The once-mighty Bata India, whose iconic shoes have adorned feet for generations, is now struggling to regain its lost footing. As the country’s largest footwear manufacturer faces a declining market share, it begs the question: Can Bata India recover its lost glory or will it forever be relegated to the periphery of the industry?**
Bata India has been synonymous with quality and comfort since its inception in 1931. The company’s legacy is built on over nine decades of innovation, with its iconic shoe designs being worn by generations of Indians. However, beneath this storied legacy lies a reality that is as unvarnished as it is grim – the company’s market share has been in decline for years.
According to Euromonitor data, Bata India’s market share in the footwear market stood at 7.6% in 2015. Fast forward to 2022, and that number has dwindled to a mere 4.6%. The writing is on the wall – Bata India’s inability to adapt to changing consumer preferences, technological advancements, and the rise of e-commerce has led to its slipping market share.
One can’t help but contrast this decline with the phenomenal growth of Relaxo Footwear, which has emerged as a dark horse in the industry. While Bata India was struggling to maintain its market share, Relaxo grew by 15%+ between 2015 and 2022, according to Euromonitor data. Even Campus Shoes, another relatively new player, has been expanding rapidly, leaving Bata lagging behind.
A closer look at competitor performance reveals a worrying trend for Bata India – while competitors are innovating with digital transformation, engaging consumers through e-commerce platforms, and pricing strategies tailored to the times, Bata seems to be stuck in the past. For instance, according to a recent report by Deloitte, e-commerce penetration in the footwear market stood at 22% in 2022. In contrast, offline sales for Bata India continue to suffer, shrinking 25% between 2015 and 2022.
Where exactly did Bata go wrong? One major strategic misstep has been its pricing strategy. In an effort to protect its brand image, the company maintained a premium price point, which alienated budget-conscious consumers in a market where affordability is king. According to data from Statista, prices for footwear have fallen by over 30% since 2015, and Bata’s refusal to adapt has only exacerbated its decline.

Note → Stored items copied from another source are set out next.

Cardiolipin Biosynthesis CL(20:5(5Z,8Z,11Z,14Z,17Z)/18:4(6Z,9Z,12Z,15Z)/20:4(5Z,8Z,11Z,14Z)/18:0) (SMP0708096)

Organism: Rattus norvegicus
Category: Metabolite Pathway / Metabolic

Description
Cardiolipin (CL) is an important component of the inner mitochondrial membrane where it constitutes about 20% of the total lipid composition. It is essential for the optimal function of numerous enzymes that are involved in mitochondrial energy metabolism (Wikipedia). Cardiolipin biosynthesis occurs mainly in the mitochondria, but there also exists an alternative synthesis route for CDP-diacylglycerol that takes place in the endoplasmic reticulum. This second route may supplement this pathway. All membrane-localized enzymes are coloured dark green in the image. First, dihydroxyacetone phosphate (or glycerone phosphate) from glycolysis is used by the cytosolic enzyme glycerol-3-phosphate dehydrogenase [NAD(+)] to synthesize sn-glycerol 3-phosphate. Second, the mitochondrial outer membrane enzyme glycerol-3-phosphate acyltransferase esterifies an acyl-group to the sn-1 position of sn-glycerol 3-phosphate to form 1-acyl-sn-glycerol 3-phosphate (lysophosphatidic acid or LPA). Third, the enzyme 1-acyl-sn-glycerol-3-phosphate acyltransferase converts LPA into phosphatidic acid (PA or 1,2-diacyl-sn-glycerol 3-phosphate) by esterifying an acyl-group to the sn-2 position of the glycerol backbone. PA is then transferred to the inner mitochondrial membrane to continue cardiolipin synthesis. Fourth, magnesium-dependent phosphatidate cytidylyltransferase catalyzes the conversion of PA into CDP-diacylglycerol. Fifth, CDP-diacylglycerol--glycerol-3-phosphate 3-phosphatidyltransferase synthesizes phosphatidylglycerophosphate (PGP). Sixth, phosphatidylglycerophosphatase and protein-tyrosine phosphatase dephosphorylates PGP to form phosphatidylglycerol (PG). Last, cardiolipin synthase catalyzes the synthesis of cardiolipin by transferring a phosphatidyl group from a second CDP-diacylglycerol to PG. It requires a divalent metal cation cofactor.

References
PMID 15057822, PMID 22673903, PMID 15489334, PMID 15632090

Another crucial factor contributing to Bata India’s troubles is its slow digital transformation. The company was tardy in recognizing the importance of e-commerce, allowing competitors like Relaxo and Campus Shoes to steal a march on it. According to a recent report by Accenture, 60% of Indian consumers prefer buying shoes online, underscoring the imperative for brands to go digital.
Now, let’s consider three scenarios that could unfold for Bata India:
Scenario 1: Continued Decline**
If current trends persist, Bata India will be left with a dwindling market share and dwindling prospects. Relaxo and Campus Shoes will continue to grow exponentially, eating into Bata’s market share.

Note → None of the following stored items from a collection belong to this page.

# One carbon pool by folate - Yersinia pestis Angola
KEGG pathway ypg00670
Organism: Yersinia pestis Angola (Prokaryotes > Bacteria > Enterobacteria > Yersinia)
Class: Metabolism > Metabolism of cofactors and vitamins

## C1-unit interconversion, prokaryotes (module M00140, partly present)
1) Tetrahydrofolate <=> 5,10-Methylenetetrahydrofolate. 5,10-Methylenetetrahydrofolate + Glycine + H2O <=> Tetrahydrofolate + L-Serine (R00945, EC 2.1.2.1). Catalysed by glycine hydroxymethyltransferase: glyA (YpAngola_A0445).
2) 5,10-Methylenetetrahydrofolate <=> 5,10-Methenyltetrahydrofolate. 5,10-Methylenetetrahydrofolate + NADP+ <=> 5,10-Methenyltetrahydrofolate + NADPH (R01220, EC 1.5.1.5). Catalysed by methylenetetrahydrofolate dehydrogenase (NADP+) / methenyltetrahydrofolate cyclohydrolase: folD (YpAngola_A1281).
3) 5,10-Methenyltetrahydrofolate <=> 10-Formyltetrahydrofolate. 5,10-Methenyltetrahydrofolate + H2O <=> 10-Formyltetrahydrofolate + H+ (R01655, EC 3.5.4.9). Catalysed by methylenetetrahydrofolate dehydrogenase (NADP+) / methenyltetrahydrofolate cyclohydrolase: folD.
4) 10-Formyltetrahydrofolate <=> Tetrahydrofolate. Reaction R00943. No gene of this genome is placed on this step.

## Further reactions
* 5-Methyltetrahydrofolate <=> Tetrahydrofolate. 5-Methyltetrahydrofolate + L-Homocysteine <=> Tetrahydrofolate + L-Methionine (R00946, EC 2.1.1.13). Catalysed by 5-methyltetrahydrofolate--homocysteine methyltransferase: metH (YpAngola_A3923).
* Tetrahydrofolate <=> 5,10-Methylenetetrahydrofolate. [Protein]-S8-aminomethyldihydrolipoyllysine + Tetrahydrofolate <=> Dihydrolipoylprotein + 5,10-Methylenetetrahydrofolate + Ammonia (R04125, EC 2.1.2.10). Catalysed by glycine cleavage system T protein (aminomethyltransferase): gcvT (YpAngola_A3830).
* 5,10-Methylenetetrahydrofolate <=> Dihydrofolate. dUMP + 5,10-Methylenetetrahydrofolate <=> Dihydrofolate + dTMP (R02101, EC 2.1.1.45). Catalysed by thymidylate synthase: thyA (YpAngola_A3238).
* Dihydrofolate <=> Tetrahydrofolate. Tetrahydrofolate + NAD+ <=> Dihydrofolate + NADH + H+ (R00936, EC 1.5.1.3). Catalysed by dihydrofolate reductase: folA (YpAngola_A0778).
* Dihydrofolate <=> Tetrahydrofolate. Tetrahydrofolate + NADP+ <=> Dihydrofolate + NADPH + H+ (R00939, EC 1.5.1.3). Catalysed by dihydrofolate reductase: folA.
* 5,10-Methylenetetrahydrofolate => 5-Methyltetrahydrofolate. 5-Methyltetrahydrofolate + NAD+ <=> 5,10-Methylenetetrahydrofolate + NADH + H+ (R07168, EC 1.5.1.54). Catalysed by methylenetetrahydrofolate reductase (NADH): metF (YpAngola_A3805), YpAngola_A0655.
* 5,10-Methenyltetrahydrofolate => Folinic acid. Folinic acid <=> 5,10-Methenyltetrahydrofolate + H2O (R02300, EC 2.1.2.10). Catalysed by glycine cleavage system T protein (aminomethyltransferase): gcvT.
* Folinic acid => 5,10-Methenyltetrahydrofolate. ATP + Folinic acid + H+ <=> ADP + Orthophosphate + 5,10-Methenyltetrahydrofolate (R02301, EC 6.3.3.2). Catalysed by 5-formyltetrahydrofolate cyclo-ligase: YpAngola_A3824.
* 5,10-Methenyltetrahydrofolate => Tetrahydrofolate. 5'-Phosphoribosylglycinamide + 5,10-Methenyltetrahydrofolate + H2O <=> 5'-Phosphoribosyl-N-formylglycinamide + Tetrahydrofolate (R04326, EC 2.1.2.2). Catalysed by phosphoribosylglycinamide formyltransferase 1: purN (YpAngola_A3119).
* 10-Formyltetrahydrofolate => Tetrahydrofolate. 10-Formyltetrahydrofolate + H2O <=> Formate + Tetrahydrofolate (R00944, EC 3.5.1.10). Catalysed by formyltetrahydrofolate deformylase: purU (YpAngola_A2334).
* 10-Formyltetrahydrofolate => Tetrahydrofolate. L-Methionyl-tRNA + 10-Formyltetrahydrofolate <=> Tetrahydrofolate + N-Formylmethionyl-tRNA (R03940, EC 2.1.2.9). Catalysed by methionyl-tRNA formyltransferase: fmt (YpAngola_A0614).
* 10-Formyltetrahydrofolate <=> Tetrahydrofolate. 10-Formyltetrahydrofolate + 5'-Phosphoribosylglycinamide <=> Tetrahydrofolate + 5'-Phosphoribosyl-N-formylglycinamide (R04325, EC 2.1.2.2). Catalysed by phosphoribosylglycinamide formyltransferase 1: purN.
* 10-Formyltetrahydrofolate <=> Tetrahydrofolate. 10-Formyltetrahydrofolate + 1-(5'-Phosphoribosyl)-5-amino-4-imidazolecarboxamide <=> Tetrahydrofolate + 1-(5'-Phosphoribosyl)-5-formamido-4-imidazolecarboxamide (R04560, EC 2.1.2.3). Catalysed by phosphoribosylaminoimidazolecarboxamide formyltransferase / IMP cyclohydrolase: purH (YpAngola_A0465).
* Folate => Tetrahydrofolate. Tetrahydrofolate + 2 NAD+ <=> Folate + 2 NADH + 2 H+ (R00937, EC 1.5.1.3). Catalysed by dihydrofolate reductase: folA.
* Folate => Tetrahydrofolate. Tetrahydrofolate + 2 NADP+ <=> Folate + 2 NADPH + 2 H+ (R00940, EC 1.5.1.3). Catalysed by dihydrofolate reductase: folA.
* Folate <=> Dihydrofolate. Dihydrofolate + NAD+ <=> Folate + NADH + H+ (R02235, EC 1.5.1.3). Catalysed by dihydrofolate reductase: folA.
* Folate <=> Dihydrofolate. Dihydrofolate + NADP+ <=> Folate + NADPH + H+ (R02236, EC 1.5.1.3). Catalysed by dihydrofolate reductase: folA.

## Modules complete in this genome
* Tetrahydrofolate biosynthesis, GTP => THF (M00126)
* Glycine cleavage system (M00621)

Scenario 2: Full Recovery**
In this optimistic scenario, Bata India embarks on a drastic transformation – revamping its pricing strategy, accelerating digital transformation, and engaging consumers through innovative marketing campaigns. The company would need to infuse fresh capital, prune non-performing assets, and hire talent that can navigate the changing market landscape.

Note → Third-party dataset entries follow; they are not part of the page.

- GTP C10H12N5O14P3 + 2 H2O + tl_term_b4036_1_rib_cplx -> EF-G.GDP + EF-Tu.GDP + RF1_mono_inact + RF3_mono.GDP_inact + Rrf_mono_inact + b4036 [aa] + b4036_mRNA_2 + GDP C10H12N5O11P2 + 3 H+ + 3 Phosphate + rib_70 + trpT_tRNA. tl_term_b4036_1_rib2, no gene assigned.
- RF2_mono + RF3_mono.GDP + Rrf_mono + rib_70_elo2_b4036_1_cplx <-> tl_term_b4036_1_rib_cplx2. tl_term_b4036_1_rib_RF2_1, no gene assigned.
- GTP C10H12N5O14P3 + 2 H2O + tl_term_b4036_1_rib_cplx2 -> EF-G.GDP + EF-Tu.GDP + RF2_mono_inact + RF3_mono.GDP_inact + Rrf_mono_inact + b4036 [aa] + b4036_mRNA_2 + GDP C10H12N5O11P2 + 3 H+ + 3 Phosphate + rib_70 + trpT_tRNA. tl_term_b4036_1_rib_RF2_2, no gene assigned.
- 26 RF1_mono + 26 RF3_mono.GDP + 26 Rrf_mono + rib_70_elo2_b4036_26_cplx <-> tl_term_b4036_26_rib_cplx. tl_term_b4036_26_rib1, no gene assigned.
- 26 GTP C10H12N5O14P3 + 52 H2O + tl_term_b4036_26_rib_cplx -> 26 EF-G.GDP + 26 EF-Tu.GDP + 26 RF1_mono_inact + 26 RF3_mono.GDP_inact + 26 Rrf_mono_inact + 26 b4036 [aa] + b4036_mRNA_2 + 26 GDP C10H12N5O11P2 + 78 H+ + 78 Phosphate + 26 rib_70 + 26 trpT_tRNA. tl_term_b4036_26_rib2, no gene assigned.
- 26 RF2_mono + 26 RF3_mono.GDP + 26 Rrf_mono + rib_70_elo2_b4036_26_cplx <-> tl_term_b4036_26_rib_cplx2. tl_term_b4036_26_rib_RF2_1, no gene assigned.
- 26 GTP C10H12N5O14P3 + 52 H2O + tl_term_b4036_26_rib_cplx2 -> 26 EF-G.GDP + 26 EF-Tu.GDP + 26 RF2_mono_inact + 26 RF3_mono.GDP_inact + 26 Rrf_mono_inact + 26 b4036 [aa] + b4036_mRNA_2 + 26 GDP C10H12N5O11P2 + 78 H+ + 78 Phosphate + 26 rib_70 + 26 trpT_tRNA. tl_term_b4036_26_rib_RF2_2, no gene assigned.
- 18 RF1_mono + 18 RF3_mono.GDP + 18 Rrf_mono + rib_70_elo2_b4037_18_cplx <-> tl_term_b4037_18_rib_cplx. tl_term_b4037_18_rib1, no gene assigned.
- 18 GTP C10H12N5O14P3 + 36 H2O + tl_term_b4037_18_rib_cplx -> 18 EF-G.GDP + 18 EF-Tu.GDP + 18 RF1_mono_inact + 18 RF3_mono.GDP_inact + 18 Rrf_mono_inact + 18 b4037 [aa] + b4037_mRNA_2 + 18 GDP C10H12N5O11P2 + 18 glyU_tRNA + 54 H+ + 54 Phosphate + 18 rib_70. tl_term_b4037_18_rib2, no gene assigned.
- b4037_mRNA_2 -> b4037_mRNA_1 + b4037_min_slack + b4037_max_slack. b4037_CONV2, no gene assigned.
- 18 RF2_mono + 18 RF3_mono.GDP + 18 Rrf_mono + rib_70_elo2_b4037_18_cplx <-> tl_term_b4037_18_rib_cplx2. tl_term_b4037_18_rib_RF2_1, no gene assigned.
- 18 GTP C10H12N5O14P3 + 36 H2O + tl_term_b4037_18_rib_cplx2 -> 18 EF-G.GDP + 18 EF-Tu.GDP + 18 RF2_mono_inact + 18 RF3_mono.GDP_inact + 18 Rrf_mono_inact + 18 b4037 [aa] + b4037_mRNA_2 + 18 GDP C10H12N5O11P2 + 18 glyU_tRNA + 54 H+ + 54 Phosphate + 18 rib_70. tl_term_b4037_18_rib_RF2_2, no gene assigned.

Scenario 3: Partial Recovery**
This middle path assumes Bata India acknowledges its weaknesses and takes measured steps towards recovery. While the company wouldn’t be able to regain its pre-eminent position in the market, it could stabilize its market share at around 6-7%. However, this would require Bata to revamp its product portfolio, pricing strategy, and digital presence while engaging consumers through targeted marketing campaigns.
As we reflect on Bata India’s struggles, one question lingers: Will the company be able to regain its lost glory or will it forever be relegated to the periphery of the industry? Only time will tell.